I am so happy that all of you are enjoying the Intuitive Eating posts. I really love writing them. If you want more in depth information, be sure to check out the book I get my inspiration and ideas from – Intuitive Eating by Evelyn Tribole and Elyse Resch.
From yesterday’s post in the series, it definitely sounds like many of us struggle with recognizing our fullness and taking the time to be aware of it when eating. I will be the first to admit that is one of my biggest challenges with intuitive eating as well. I have always been a fast eater and grew up with the “clean your plate” mentality ingrained into me. I vividly remember a dinner during a family vacation when I was 12. My cousin and I wanted to order off the adult menu because they had coconut shrimp. We were told if we ordered them, we must eat the entire thing. We both got full only about halfway into the meal and were forced to finish with our parents and aunt looming over us. It came as no surprise when we both ended up in the bathroom a short time later throwing up our too packed tummies.
I remember eating intuitively my late years of high school and my first two years of college. Then, all of that changed when I got on a diet plan. I ate by the clock and would not pay attention to how hungry I was. I completely lost sight of what satisfied felt like. I knew “hungry” or “too full”. I had such a rigid eating schedule and was always so hungry at meal times that I would eat so fast out of the pure excitement to finally get to eat. There was no room for recognizing hunger because I had to eat my particular meals no matter what my body was telling me. I was out of touch with my body’s natural signals because my diet rules controlled my life.

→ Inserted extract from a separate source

Column: 13059_2018_1420_MOESM1_ESM.xlsx-Table_S14-Unnamed_2
Caption: tissue was transplanted into mice as described previously to create patient derived xenografts (PDX) [**1**]  Tables S1-S21. (XLSX 1010 kb)
Genes (576): A3GALT2, AADAT, ABCB10, ABCC2, ABHD16A, ACADL, ACO2, ACOT11, ACYP1, ADAMTS7, ADGRD1, ADSS2, AGPAT1, AGRN, AGTR1, AHCTF1, ALMS1, ANGEL1, ANGEL2, ANKRD28, ANKRD36, ANKRD36B, ANKRD53, ANKRD54, AP1B1, AP3M2, APLP1, ARHGAP19, ARHGDIA, ARHGEF19, ARHGEF2, ARHGEF25, ARL6IP1, ASXL2, ATAD1, ATAD2B, ATF6B, ATF7, ATP1B2, ATP6V0C, ATP6V1G1, ATR, ATRN, B4GALT7, BAIAP2L2, BBS1, BBS2, BCS1L, BEX3, BEX4, BFAR, BNIP3L, BPNT1, BRD8, BRI3BP, BRIP1, BTBD3, BTN2A2, C12orf76, C18orf54, C22orf23, CACFD1, CACYBP, CASKIN1, CAV3, CAVIN2, CBX6, CCL2, CCNB3, CCND1, CD160, CD74, CDC26, CDC42BPB, CDC42EP5, CDC6, CDH11, CDH22, CDK5R2, CENPM, CENPO, CEP97, CEPT1, CERK, CERT1, CFDP1, CHAC2, CHRDL1, CHUK, CHURC1, CIMIP5, CLIC6, CLK3, CMIP, CMTR1, CNPY1, COBLL1, COG2, COP1, COX16, COX7A2, CPNE5, CRACR2A, CRYBA2, CS, CSF2RA, CSNK2A3, CSNK2B, CSPG4, CSRNP2, CUTA, CYB5R3, CYP20A1, DAPL1, DARS2, DCK, DCLRE1A, DCLRE1C, DCTD, DCTN3, DCUN1D3, DDI2, DDX19B, DEXI, DHRS1, DHX15, DHX40, DISP1, DLL4, DNA2, DNAAF9, DNAJA4, DNAJC4, DNAJC9, DNM1L, DNMT1, DOHH, DOT1L, DPT, DTL, DUSP18, E2F6, ECM1, EDEM3, EEF1A1, EEF2K, EFR3B, ELK4, ELOB, ELOVL5, EML5, EN2, ENTPD1, EP300, EPHX2, EPM2AIP1, ERVMER34-1, ESS2, ESYT3, ETV6, EWSR1, EXO1, EXOC8, F2, FAM174C, FAM20A, FAM20B, FAM234A, FAM24B, FAM50B, FBXO28, FBXO48, FGF11, FGF22, FGF7, FIS1, FLACC1, FLOT1, FLRT3, FMNL3, FMO3, FNDC3B, FOXD2, FPGT, FRMPD2, FSAF1, FSD1L, FUT8, GABRQ, GALT, GAS2L1, GAS7, GCNT2, GEN1, GKAP1, GLIPR2, GLRX2, GMEB1, GMPPA, GNA11, GNPAT, GNPDA1, GNRH1, GPC1, GPM6A, GPR107, GPRASP1, GPRC5B, GPRIN1, GPT2, GRAMD4, GRM8, GSX2, GTF2H2C, GTPBP2, GYPC, H2BC12, H2BC21, H3C12, HAAO, HEATR1, HELLS, HEXA, HGD, HIC2, HIRA, HMGXB4, HOXD4, HS3ST5, HSDL1, HSPA14, HSPA1B, IDE, IFFO1, IFT20, IGSF1, INO80D, INSRR, INTS7, INVS, ITGBL1, ITSN2, JARID2, JOSD1, JPH2, JSRP1, KCNK10, KCTD17, KIF11, KIF3B, KLHDC3, KLHL11, KLHL20, KRI1, L3MBTL2, L3MBTL4, LCN12, LCOR, LGALS1, LGI2, LIN9, LMAN2L, LMBRD1, LMO7, LOXL3, LPIN1, LRCH1, LRCH3, LRRC63, LRRIQ3, LRRK1, LUZP1, LYPD5, LYPD6B, LZTR1, MAP3K2, MAP3K3, MAP4K4, MAPK1, MARK3, MAVS, MCM10, MED15, MEI1, METTL18, METTL22, MGA, MGST3, MICAL1, MIEF1, MIER2, MINPP1, MIXL1, MLANA, MMUT, MOB1B, MPHOSPH9, MRAP2, MRE11, MRI1, MRPS14, MTCH1, MTCL2, MTF1, MTIF2, MTRFR, MTTP, MYH9, MYLK2, MYOM2, MYPN, NAA20, NAALADL2, NAIP, NBPF11, NCAPH2, NCOA1, NDFIP1, NDUFA6, NDUFAF5, NECTIN2, NEK5, NFIC, NLGN1, NLRC4, NME4, NOD2, NOXA1, NUDT5, NUDT6, NUP50, NVL, OCIAD1, OPRD1, ORAI3, OSBPL9, OSR1, OSTM1, OTUD3, OXER1, P2RX6, PAIP2, PANX2, PARP15, PARP9, PAX3, PBX2, PCSK1N, PDIA5, PDXP, PEX5L, PEX6, PFN4, PGAP6, PGRMC1, PGRMC2, PHC3, PI15, PI4KA, PIGH, PIP5K1C, PLA2G7, PLAC8L1, PLEKHA7, PNRC1, POFUT2, POLK, POLR1A, POLR2J3, POLR3C, PPIL2, PPM1F, PPM1H, PPP1R26, PPP3CA, PPRC1, PRKAR2B, PRPF40B, PRPH, PRR14L, PRRC2C, PRRX2, PRUNE2, PTEN, PTPRF, PTPRM, PUS7L, QRFP, RAB3B, RAB40C, RABGAP1, RAD17, RARRES2, RASL12, RBBP9, RBL1, RC3H1, RCOR3, RECK, RECQL, RELN, REX1BD, REXO1, RFXANK, RIIAD1, RMDN1, RNF115, RNF123, RNF130, RNF169, RNF24, RNF34, ROCK2, RPL13, RPL22, RPP25L, RRM2, RTL6, RUBCNL, RUFY2, RUSF1, SAMTOR, SANBR, SARAF, SBNO2, SCYL3, SDHAF3, SELENOI, SEMA5B, SEPSECS, SERHL2, SERPINB9, SETMAR, SF3A1, SFT2D1, SH2D4B, SH3BP5L, SHANK3, SHARPIN, SHOX2, SIGLEC15, SLC14A1, SLC17A5, SLC25A29, SLC27A3, SLC27A5, SLC29A2, SLC33A2, SLC35A2, SLC37A3, SLC39A7, SLC7A7, SLFNL1, SMARCB1, SMARCD1, SMC6, SMTN, SNAP25, SNAP29, SNN, SNRPD3, SOX2, SOX21, SOX5, SPAST, SPC24, SPIN2B, SPON2, SPRED1, SPRED2, SPRTN, SPX, SRP9, STK35, STRADA, STRN, STUB1, STXBP4, SUSD5, SYS1, SYT12, TAF1B, TAF3, TAF5L, TAPBP, TBC1D22B, TBL1XR1, TCF20, TEF, TET2, TET3, THBD, THOC5, TICAM1, TIGD1, TIPIN, TLN2, TLR2, TMBIM6, TMEFF1, TMEM100, TMEM123, TMEM129, TMEM132A, TMEM14B, TMEM14C, TMEM200C, TMEM51, TMEM60, TMUB1, TNFRSF4, TNRC6B, TOR1AIP2, TP53BP2, TPGS1, TPR, TRAK2, TRIM7, TRIM8, TRMT6, TRMU, TSPAN6, TSPYL4, TTC24, TTC31, TTI2, TUBG1, TUBGCP3, TWF1, TXNDC12, TYK2, UBAP1, UBE2L3, UBXN2A, UCHL3, UHRF1, ULK4, UPK3BL1, UQCRC2, URB2, USF3, USP30, USP37, VIT, VPS16, WARS1, WDCP, WDR24, WFDC1, WIPF2, WNT10A, WNT6, WWP1, XKR5, XRCC6, YIPF3, ZBED4, ZBTB12, ZBTB40, ZC3H7B, ZER1, ZFP69, ZMYM1, ZNF121, ZNF124, ZNF142, ZNF208, ZNF229, ZNF37A, ZNF404, ZNF557, ZNF610, ZNF621, ZNF641, ZNF669, ZNF791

In an attempt to rebel against the rules and say they had no control over me, I swung to the opposite end of the spectrum. I began binging. When I binged, it was all about the out of control feeling and eating as much as I could as fast as I could.
I remember there were times I would stop by the grocery store on my way home from work to buy a box of cookies, candy, a dozen doughnuts, whatever…and would devour the entire thing in the 30 minutes it took me to get home.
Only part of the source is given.